When he greeted me, “Hello, Yehuda, sit down,” there was an inflection. I wonder if he intuited why I’d come.
I tried to ease into it. “How are you, Abba? Recovered from the wedding?”
“A wedding is not an illness. I don’t need to recover.” He lifted his eyes. “The weddings are what we hoped for all the years. It’s the nachas.”
“Im yirtzeh Hashem you’ll have only nachas always from all your children and grandchildren.”
He nodded. “Amen.”
I wasn’t sure how to start. My father-in-law is a businessman. I tried to be businesslike.
“I had a conversation with Pinny recently…”
His face hardened.
“You know they’re not having such an easy time with Ari.” Of course he knew. You couldn’t miss it. And even if it hadn’t registered until now, he’d seen what happened at the wedding. Everyone had seen what happened at the wedding.
My father-in-law folded his arms. “Tell me, what kind of daughter doesn’t join her family for her youngest sister’s Shabbos sheva brachos?”

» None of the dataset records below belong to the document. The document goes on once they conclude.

142. Donepezil Metabolite M12 beta-glucuronidase  extracellular
   Donepezil Metabolite M12 + H2O -> 5-O-Desmethyl Donepezil + D-glucuronate  (extracellular)
   Genes: 1122917.3.496_55.peg

143. Donepezil Metabolite M13 beta-glucuronidase
   Donepezil Metabolite M13 + H2O -> Donepezil Metabolite M9 + D-glucuronate  (cytoplasm)
   Genes: 1122917.3.3261_56.peg

144. Donepezil Metabolite M13 beta-glucuronidase  extracellular
   Donepezil Metabolite M13 + H2O -> Donepezil Metabolite M9 + D-glucuronate  (extracellular)
   Genes: 1122917.3.496_55.peg

145. Donepezil Metabolite M14 beta-glucuronidase
   Donepezil Metabolite M14 + H2O -> Donepezil Metabolite M9 + D-glucuronate  (cytoplasm)
   Genes: 1122917.3.3261_56.peg

146. Donepezil Metabolite M14 beta-glucuronidase  extracellular
   Donepezil Metabolite M14 + H2O -> Donepezil Metabolite M9 + D-glucuronate  (extracellular)
   Genes: 1122917.3.496_55.peg

147. Etravarine Dihydroxylated Glucuronide beta-glucuronidase
   Etravarine Dihydroxylated Glucuronide + H2O -> Etravarine Dihydroxylated (M4, M5, M6) + D-glucuronate + H+  (cytoplasm)
   Genes: 1122917.3.3261_56.peg

148. Etravarine Dihydroxylated Glucuronide beta-glucuronidase  extracellular
   Etravarine Dihydroxylated Glucuronide + H2O -> Etravarine Dihydroxylated (M4, M5, M6) + D-glucuronate + H+  (extracellular)
   Genes: 1122917.3.496_55.peg

149. Dihydroxyvoriconazole Glucuronide beta-glucuronidase
   Dihydroxyvoriconazole Glucuronide + H2O -> Dihydroxyvoriconazole + D-glucuronate + H+  (cytoplasm)
   Genes: 1122917.3.3261_56.peg

150. Dihydroxyvoriconazole Glucuronide beta-glucuronidase  extracellular
   Dihydroxyvoriconazole Glucuronide + H2O -> Dihydroxyvoriconazole + D-glucuronate + H+  (extracellular)
   Genes: 1122917.3.496_55.peg

151. Dextrorphan O-Glucuronide beta-glucuronidase
   Dextrorphan O-Glucuronide + H2O -> Dextrorphan + D-glucuronate + H+  (cytoplasm)
   Genes: 1122917.3.3261_56.peg

152. Dextrorphan O-Glucuronide beta-glucuronidase  extracellular
   Dextrorphan O-Glucuronide + H2O -> Dextrorphan + D-glucuronate + H+  (extracellular)
   Genes: 1122917.3.496_55.peg

153. Efavirenz Glucuronide beta-glucuronidase
   Efavirenz Glucuronide + H2O -> Efavirenz + D-glucuronate + H+  (cytoplasm)
   Genes: 1122917.3.3261_56.peg

154. Efavirenz Glucuronide beta-glucuronidase  extracellular
   Efavirenz Glucuronide + H2O -> Efavirenz + D-glucuronate + H+  (extracellular)
   Genes: 1122917.3.496_55.peg

155. Eltrombopag Glucuronide (M2) beta-glucuronidase
   Eltrombopag Glucuronide (M2) + H2O -> Eltrombopag + D-glucuronate + H+  (cytoplasm)
   Genes: 1122917.3.3261_56.peg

I tried to choose my words carefully, to say as little as possible, but if I was too gentle he’d miss the point. And this had to be done. There was no other way.
I saw his face crumple as I talked. He passed a hand over his eyes.
“Abba?” I said tentatively.
With his eyes still closed, he waved me away, as if to say leave me alone a minute. But when he opened his eyes again his gaze was firm.
“How much do they need?”
We made a cheshbon together — the therapy, the big brother, Tziporah’s salary. He threw in an extra five thousand to cover accumulated debt and we arranged that I’d come by for the money every first of the month.
He walked me to the door. “The Eibeshter,” he said carefully, “has nachas when Yidden take care of each other, just like a parent has nachas when his children take care of each other.”
I wished I could repeat that comment to Pinny.
The check was cashed by Pinny’s rav and transferred to him anonymously. I think he told him something about a shul fund; Pinny was in no position to refuse.
I saw Pinny next a few weeks later, still troubled, but no longer out of control. Eight months after the wedding fiasco, we made a bar mitzvah, which Pinny and Tziporah attended with all their children, including Ari. When Succos rolled around a few months later, I was happy to hear that Pinny and Tziporah would be at my in-laws for first days along with us.
When we walked into the kitchen on Erev Succos, Pinny was there already. He turned around and made eye contact, and immediately, I saw that he knew.
He knew I had told our father-in-law.
We were there together for a three-day Yom Tov, and we didn’t exchange a single word.
I know he feels like I betrayed him. Maybe I did. I don’t know. Pinny needed help. I helped him. Pinny is okay. Tziporah is okay. Ari is okay. Their family is okay. Their family was saved.
Pinny doesn’t want to hear from me. But if I could tell him one thing, it would be: I did it because I love you. And even knowing how things turned out, I would do it all over again.